Finnish technology firm Nokia and three banks have partnered with Traydstream to pilot its machine learning solution for trade finance-related document checks.

The pilot programme, which involves OP Group, SEB and Standard Chartered, has commenced and will run for 10 weeks.

Traydstream is a trade finance-focused fintech company. Its application uses OCR (optical character recognition) to read, scan and structure paper-based information digitally – essentially digitising the full trade transaction. Its machine learning engine then automatically processes and checks the documents for anti-money laundering and compliance issues.

“In a full production environment, Nokia will check the documents through the Traydstream platform, fix any errors, and then send them directly to the bank, who can move forward with it straight away, because they are getting completely non-discrepant, clean documents that they can then process much faster,” Uzair Bawany, chief revenue officer and co-founder of Traydstream, tells GTR.

Within many banks, this document checking process is still a manual, labour-intensive job, and often involves sending documents back and forth multiple times to fix errors. Bawany says the average time for a bank to conduct a document check today is about four hours. Traydsteam is looking to reduce that time to minutes.

“With our solution, everything gets sped up, which helps Nokia from a working capital and a payment point of view,” he says. “It doesn’t have to wait for the banks to do all those checks and come back to it to fix errors. And from the banks’ perspective, they don’t need 20 guys sitting there doing the checks manually.”

During the pilot programme, the parties will feed the machine learning engine with documents in order to train it on how to read and structure the data, and evaluate the concept.

Bawany says the plan is to then go live with the three banks and possibly also expand to more of Nokia’s financial partners.

Founded in 2015, Traydsteam went live with its first bank client late last year, after concluding a US$3.5mn pre-series-A financing round to scale up its offering.

The fintech firm has already carried out a series of pilots with major players, including a leading Southern European trade finance bank and a big Japanese bank, but has recently seen interest from corporates who are equally interested in improving the document checking process.

In a statement, Jari Hänninen, Nokia’s head of structured finance calls the Traydstream solution a “game changing piece of technology within the document trade process”.

“We are entering into this pilot with the real intent to get a straight-through process for our documents whilst ensuring that we adhere to the stringent policy requirements of our banks. Their support in this pilot is therefore vital,” he says.

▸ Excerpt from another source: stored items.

Glycerolipid metabolism in Lacticaseibacillus rhamnosus
Subsystem of Lactobacillus rhamnosus strain 389_LRHA (Tjmoutinho/Lactobacillus), a genome-scale metabolic model of Lacticaseibacillus rhamnosus. It holds 3 reactions and 11 genes.
The model file names no subsystems; reactions are grouped by the subsystem or pathway that their identifiers have in BiGG, VMH, KEGG or MetaCyc.

1. glycerol:NAD+ 2-oxidoreductase (rxn00762_c), EC 1.1.1.6
   NAD + Glycerol ⇌ NADH + H+ + Glycerone  (cytosol)
   Genes: (47715__SBML_DOTgSBML_DOT__peg_._10 or 47715__SBML_DOTgSBML_DOT__peg_._1529 or 47715__SBML_DOTgSBML_DOT__peg_._2236 or 47715__SBML_DOTgSBML_DOT__peg_._6035) or (47715__SBML_DOTgSBML_DOT__peg_._10 or 47715__SBML_DOTgSBML_DOT__peg_._1529 or 47715__SBML_DOTgSBML_DOT__peg_._2236 or 47715__SBML_DOTgSBML_DOT__peg_._6035)

2. ATP:glycerol 3-phosphotransferase (rxn00615_c), EC 2.7.1.30
   ATP + Glycerol ⇌ ADP + H+ + Glycerol-3-phosphate  (cytosol)
   Genes: 47715__SBML_DOTgSBML_DOT__peg_._2126 or 47715__SBML_DOTgSBML_DOT__peg_._3308 or 47715__SBML_DOTgSBML_DOT__peg_._513

3. Glycerol:NAD+ oxidoreductase (rxn00763_c), EC 1.1.1.-, 1.1.1.1, 1.1.1.21
   NAD + Glycerol ⇌ NADH + H+ + D-Glyceraldehyde  (cytosol)
   Genes: 47715__SBML_DOTgSBML_DOT__peg_._1525 or 47715__SBML_DOTgSBML_DOT__peg_._561 or 47715__SBML_DOTgSBML_DOT__peg_._763 or 47715__SBML_DOTgSBML_DOT__peg_._8
## Heme biosynthesis, plants and bacteria, glutamate => heme (module M00121, complete in this genome)
1. L-Glutamate <=> L-Glutamyl-tRNA(Glu). tRNA(Glu) + L-Glutamate + ATP <=> L-Glutamyl-tRNA(Glu) + Diphosphate + AMP (R05578, EC 6.1.1.17). Catalysed by glutamyl-tRNA synthetase: gltX (EC55989_2693).
2. L-Glutamyl-tRNA(Glu) <=> (S)-4-Amino-5-oxopentanoate. L-Glutamyl-tRNA(Glu) + NADPH + H+ <=> (S)-4-Amino-5-oxopentanoate + tRNA(Glu) + NADP+ (R04109, EC 1.2.1.70). Catalysed by glutamyl-tRNA reductase: hemA (EC55989_1306).
3. (S)-4-Amino-5-oxopentanoate <=> 5-Aminolevulinate. 5-Aminolevulinate <=> (S)-4-Amino-5-oxopentanoate (R02272, EC 5.4.3.8). Catalysed by glutamate-1-semialdehyde 2,1-aminomutase: hemL (EC55989_0148).
4. 5-Aminolevulinate <=> Porphobilinogen. 2 5-Aminolevulinate <=> Porphobilinogen + 2 H2O (R00036, EC 4.2.1.24). Catalysed by porphobilinogen synthase: hemB (EC55989_0376).
5. Porphobilinogen <=> Hydroxymethylbilane. 4 Porphobilinogen + H2O <=> Hydroxymethylbilane + 4 Ammonia (R00084, EC 2.5.1.61). Catalysed by hydroxymethylbilane synthase: hemC (EC55989_4275).
6. Hydroxymethylbilane <=> Uroporphyrinogen III. Hydroxymethylbilane <=> Uroporphyrinogen III + H2O (R03165, EC 4.2.1.75). Catalysed by uroporphyrinogen-III synthase: hemD (EC55989_4274).
7. Uroporphyrinogen III <=> Coproporphyrinogen III. Uroporphyrinogen III <=> Coproporphyrinogen III + 4 CO2 (R03197, EC 4.1.1.37). Catalysed by uroporphyrinogen decarboxylase: hemE (EC55989_4482).
8. Coproporphyrinogen III <=> Protoporphyrinogen IX. Coproporphyrinogen III + Oxygen <=> Protoporphyrinogen IX + 2 CO2 + 2 H2O (R03220, EC 1.3.3.3). Catalysed by coproporphyrinogen III oxidase: hemF (EC55989_2725). Alternatively: Coproporphyrinogen III + 2 S-Adenosyl-L-methionine <=> Protoporphyrinogen IX + 2 CO2 + 2 L-Methionine + 2 5'-Deoxyadenosine (R06895, EC 1.3.98.3). Catalysed by oxygen-independent coproporphyrinogen III oxidase: hemN (EC55989_4342).
9. Protoporphyrinogen IX <=> Protoporphyrin. Protoporphyrinogen IX + 3 Quinone <=> Protoporphyrin + 3 Hydroquinone (R09489, EC 1.3.5.3). Catalysed by menaquinone-dependent protoporphyrinogen oxidase: hemG (EC55989_4325).
10. Protoporphyrin <=> Heme. Protoporphyrin + Fe2+ <=> Heme + 2 H+ (R00310, EC 4.98.1.1). Catalysed by protoporphyrin/coproporphyrin ferrochelatase: hemH (EC55989_0488).

## Valine/isoleucine biosynthesis, pyruvate => valine / 2-oxobutanoate => isoleucine (module M00019, complete in this genome)
1. Pyruvate <=> (S)-2-Acetolactate. (S)-2-Acetolactate + CO2 <=> 2 Pyruvate (R00226, EC 2.2.1.6). Catalysed by acetolactate synthase I/II/III large subunit: ilvI (EC55989_0074), ilvB (EC55989_4139), ilvG (EC55989_4240); acetolactate synthase I/III small subunit: ilvH (EC55989_0075), ilvN (EC55989_4138); acetolactate synthase II small subunit: ilvM (EC55989_4241).
2. (S)-2-Acetolactate <=> 3-Hydroxy-3-methyl-2-oxobutanoic acid (R05071, EC 1.1.1.86). Catalysed by ketol-acid reductoisomerase: ilvC (EC55989_4246).
3. 3-Hydroxy-3-methyl-2-oxobutanoic acid <=> (R)-2,3-Dihydroxy-3-methylbutanoate. (R)-2,3-Dihydroxy-3-methylbutanoate + NADP+ <=> 3-Hydroxy-3-methyl-2-oxobutanoic acid + NADPH + H+ (R04440, EC 1.1.1.86). Catalysed by ketol-acid reductoisomerase: ilvC.
  Alternative to steps 2-3: (S)-2-Acetolactate => (R)-2,3-Dihydroxy-3-methylbutanoate. (R)-2,3-Dihydroxy-3-methylbutanoate + NADP+ <=> (S)-2-Acetolactate + NADPH + H+ (R04439, EC 1.1.1.86). Catalysed by ketol-acid reductoisomerase: ilvC.
4. (R)-2,3-Dihydroxy-3-methylbutanoate <=> 3-Methyl-2-oxobutanoic acid. (R)-2,3-Dihydroxy-3-methylbutanoate <=> 3-Methyl-2-oxobutanoic acid + H2O (R04441, EC 4.2.1.9). Catalysed by dihydroxy-acid dehydratase: ilvD (EC55989_4243).
5. 3-Methyl-2-oxobutanoic acid <=> L-Valine. L-Valine + 2-Oxoglutarate <=> 3-Methyl-2-oxobutanoic acid + L-Glutamate (R01214, EC 2.6.1.42). Catalysed by branched-chain amino acid aminotransferase: ilvE (EC55989_4242).
6. New starting compound: 2-Oxobutanoate <=> (S)-2-Aceto-2-hydroxybutanoate. Pyruvate + 2-Oxobutanoate <=> (S)-2-Aceto-2-hydroxybutanoate + CO2 (R08648, EC 2.2.1.6). Catalysed by acetolactate synthase I/II/III large subunit: ilvI, ilvB, ilvG; acetolactate synthase I/III small subunit: ilvH, ilvN; acetolactate synthase II small subunit: ilvM.
7. (S)-2-Aceto-2-hydroxybutanoate <=> (R)-3-Hydroxy-3-methyl-2-oxopentanoate (R05069, EC 1.1.1.86). Catalysed by ketol-acid reductoisomerase: ilvC.
8. (R)-3-Hydroxy-3-methyl-2-oxopentanoate <=> (R)-2,3-Dihydroxy-3-methylpentanoate. (R)-2,3-Dihydroxy-3-methylpentanoate + NADP+ <=> (R)-3-Hydroxy-3-methyl-2-oxopentanoate + NADPH + H+ (R05068, EC 1.1.1.86). Catalysed by ketol-acid reductoisomerase: ilvC.
9. (R)-2,3-Dihydroxy-3-methylpentanoate <=> (S)-3-Methyl-2-oxopentanoic acid. (R)-2,3-Dihydroxy-3-methylpentanoate <=> (S)-3-Methyl-2-oxopentanoic acid + H2O (R05070, EC 4.2.1.9). Catalysed by dihydroxy-acid dehydratase: ilvD.
10. (S)-3-Methyl-2-oxopentanoic acid <=> L-Isoleucine. L-Isoleucine + 2-Oxoglutarate <=> (S)-3-Methyl-2-oxopentanoic acid + L-Glutamate (R02199, EC 2.6.1.42). Catalysed by branched-chain amino acid aminotransferase: ilvE.

## Histidine biosynthesis, PRPP => histidine (module M00026, complete in this genome)
1. 5-Phospho-alpha-D-ribose 1-diphosphate <=> 1-(5-Phospho-D-ribosyl)-ATP. 1-(5-Phospho-D-ribosyl)-ATP + Diphosphate <=> ATP + 5-Phospho-alpha-D-ribose 1-diphosphate (R01071, EC 2.4.2.17). Catalysed by ATP phosphoribosyltransferase: hisG (EC55989_2278).
2. 1-(5-Phospho-D-ribosyl)-ATP <=> Phosphoribosyl-AMP. 1-(5-Phospho-D-ribosyl)-ATP + H2O <=> Phosphoribosyl-AMP + Diphosphate (R04035, EC 3.6.1.31). Catalysed by phosphoribosyl-AMP cyclohydrolase / phosphoribosyl-ATP pyrophosphohydrolase: hisI (EC55989_2285).
3. Phosphoribosyl-AMP <=> 5-(5-Phospho-D-ribosylaminoformimino)-1-(5-phosphoribosyl)-imidazole-4-carboxamide. Phosphoribosyl-AMP + H2O <=> 5-(5-Phospho-D-ribosylaminoformimino)-1-(5-phosphoribosyl)-imidazole-4-carboxamide (R04037, EC 3.5.4.19). Catalysed by phosphoribosyl-AMP cyclohydrolase / phosphoribosyl-ATP pyrophosphohydrolase: hisI.
4. 5-(5-Phospho-D-ribosylaminoformimino)-1-(5-phosphoribosyl)-imidazole-4-carboxamide <=> N-(5'-Phospho-D-1'-ribulosylformimino)-5-amino-1-(5''-phospho-D-ribosyl)-4-imidazolecarboxamide (R04640, EC 5.3.1.16). Catalysed by phosphoribosylformimino-5-aminoimidazole carboxamide ribotide isomerase: hisA (EC55989_2283).
5. N-(5'-Phospho-D-1'-ribulosylformimino)-5-amino-1-(5''-phospho-D-ribosyl)-4-imidazolecarboxamide <=> D-erythro-1-(Imidazol-4-yl)glycerol 3-phosphate. N-(5'-Phospho-D-1'-ribulosylformimino)-5-amino-1-(5''-phospho-D-ribosyl)-4-imidazolecarboxamide + L-Glutamine <=> D-erythro-1-(Imidazol-4-yl)glycerol 3-phosphate + 1-(5'-Phosphoribosyl)-5-amino-4-imidazolecarboxamide + L-Glutamate (R04558, EC 4.3.2.10). Catalysed by imidazole glycerol-phosphate synthase subunit HisF: hisF (EC55989_2284); imidazole glycerol-phosphate synthase subunit HisH: hisH (EC55989_2282).
6. D-erythro-1-(Imidazol-4-yl)glycerol 3-phosphate <=> 3-(Imidazol-4-yl)-2-oxopropyl phosphate. D-erythro-1-(Imidazol-4-yl)glycerol 3-phosphate <=> 3-(Imidazol-4-yl)-2-oxopropyl phosphate + H2O (R03457, EC 4.2.1.19). Catalysed by imidazoleglycerol-phosphate dehydratase / histidinol-phosphatase: hisB (EC55989_2281).
7. 3-(Imidazol-4-yl)-2-oxopropyl phosphate <=> L-Histidinol phosphate. L-Histidinol phosphate + 2-Oxoglutarate <=> 3-(Imidazol-4-yl)-2-oxopropyl phosphate + L-Glutamate (R03243, EC 2.6.1.9). Catalysed by histidinol-phosphate aminotransferase: hisC (EC55989_2280).
8. L-Histidinol phosphate <=> L-Histidinol. L-Histidinol phosphate + H2O <=> L-Histidinol + Orthophosphate (R03013, EC 3.1.3.15). Catalysed by imidazoleglycerol-phosphate dehydratase / histidinol-phosphatase: hisB.
9. L-Histidinol <=> L-Histidinal. L-Histidinol + NAD+ <=> L-Histidinal + NADH + H+ (R03012, EC 1.1.1.23). Catalysed by histidinol dehydrogenase: hisD (EC55989_2279).
10. L-Histidinal <=> L-Histidine. L-Histidinal + H2O + NAD+ <=> L-Histidine + NADH + H+ (R01163, EC 1.1.1.23). Catalysed by histidinol dehydrogenase: hisD.

## Riboflavin biosynthesis, plants and bacteria, GTP => riboflavin/FMN/FAD (module M00125, complete in this genome)
1. GTP <=> 2,5-Diamino-6-(5-phospho-D-ribosylamino)pyrimidin-4(3H)-one. GTP + 4 H2O <=> Formate + 2,5-Diamino-6-(5-phospho-D-ribosylamino)pyrimidin-4(3H)-one + 2 Orthophosphate (R00425, EC 3.5.4.25). Catalysed by GTP cyclohydrolase II: ribA (EC55989_1438).
2. 2,5-Diamino-6-(5-phospho-D-ribosylamino)pyrimidin-4(3H)-one <=> 5-Amino-6-(5'-phosphoribosylamino)uracil. 2,5-Diamino-6-(5-phospho-D-ribosylamino)pyrimidin-4(3H)-one + H2O <=> 5-Amino-6-(5'-phosphoribosylamino)uracil + Ammonia (R03459, EC 3.5.4.26). Catalysed by diaminohydroxyphosphoribosylaminopyrimidine deaminase / 5-amino-6-(5-phosphoribosylamino)uracil reductase: ribD (EC55989_0424).
3. 5-Amino-6-(5'-phosphoribosylamino)uracil <=> 5-Amino-6-(5'-phospho-D-ribitylamino)uracil. 5-Amino-6-(5'-phospho-D-ribitylamino)uracil + NADP+ <=> 5-Amino-6-(5'-phosphoribosylamino)uracil + NADPH + H+ (R03458, EC 1.1.1.193). Catalysed by diaminohydroxyphosphoribosylaminopyrimidine deaminase / 5-amino-6-(5-phosphoribosylamino)uracil reductase: ribD.
4. 5-Amino-6-(5'-phospho-D-ribitylamino)uracil <=> 5-Amino-6-(1-D-ribitylamino)uracil. 5-Amino-6-(5'-phospho-D-ribitylamino)uracil + H2O <=> 5-Amino-6-(1-D-ribitylamino)uracil + Orthophosphate (R07280, EC 3.1.3.104). Catalysed by FMN hydrolase / 5-amino-6-(5-phospho-D-ribitylamino)uracil phosphatase: ybjI (EC55989_0889); FMN hydrolase / 5-amino-6-(5-phospho-D-ribitylamino)uracil phosphatase: yigB (EC55989_4286).
5. New starting compound: D-Ribulose 5-phosphate <=> L-3,4-Dihydroxybutan-2-one 4-phosphate. D-Ribulose 5-phosphate <=> L-3,4-Dihydroxybutan-2-one 4-phosphate + Formate (R07281, EC 4.1.99.12). Catalysed by 3,4-dihydroxy 2-butanone 4-phosphate synthase: ribB (EC55989_3457).
6. 5-Amino-6-(1-D-ribitylamino)uracil + L-3,4-Dihydroxybutan-2-one 4-phosphate <=> 6,7-Dimethyl-8-(D-ribityl)lumazine. 5-Amino-6-(1-D-ribitylamino)uracil + L-3,4-Dihydroxybutan-2-one 4-phosphate <=> 6,7-Dimethyl-8-(D-ribityl)lumazine + 2 H2O + Orthophosphate (R04457, EC 2.5.1.78). Catalysed by 6,7-dimethyl-8-ribityllumazine synthase: ribE (EC55989_0425).
7. 6,7-Dimethyl-8-(D-ribityl)lumazine <=> Riboflavin. 2 6,7-Dimethyl-8-(D-ribityl)lumazine <=> Riboflavin + 5-Amino-6-(1-D-ribitylamino)uracil (R00066, EC 2.5.1.9). Catalysed by riboflavin synthase: ribC (EC55989_1830).
8. Riboflavin <=> FMN. ATP + Riboflavin <=> ADP + FMN (R00549, EC 2.7.1.26). Catalysed by riboflavin kinase / FMN adenylyltransferase: ribF (EC55989_0024).
9. FMN <=> FAD. ATP + FMN <=> Diphosphate + FAD (R00161, EC 2.7.7.2). Catalysed by riboflavin kinase / FMN adenylyltransferase: ribF.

Traydstream has offices in India, Pakistan, Dubai, Italy and the UK. It plans to make available a second release of its solution this year, which will implement blockchain technology. “The first step was to accelerate processing, automate it, and make it exceptionally fast at an individual level. If you give the solution to a bank, it would be much faster, cheaper and more efficient than today, and the reliance of humans comes down drastically,” said Traydstream’s CEO Sameer Sehgal, speaking to GTR last year. “However, with blockchain, you can get the other parties constituting a transaction to partake in that transaction at the same time, which does not happen today. With blockchain you can make data available right away for them to process in a distributed manner.”

Traydsteam is not the only young fintech player using new technology to automate what is today an extremely paper-based and manual industry. Conpend is another firm that helps clients digitise trade documents, flag deviations and conduct automatic document checking and sanctions screening. It recently announced it is working with Germany’s Commerzbank to integrate the system into its back office, with the bank claiming to be able to automate 80% of its “first line of defence” compliance checks of its trade finance processes by 2020.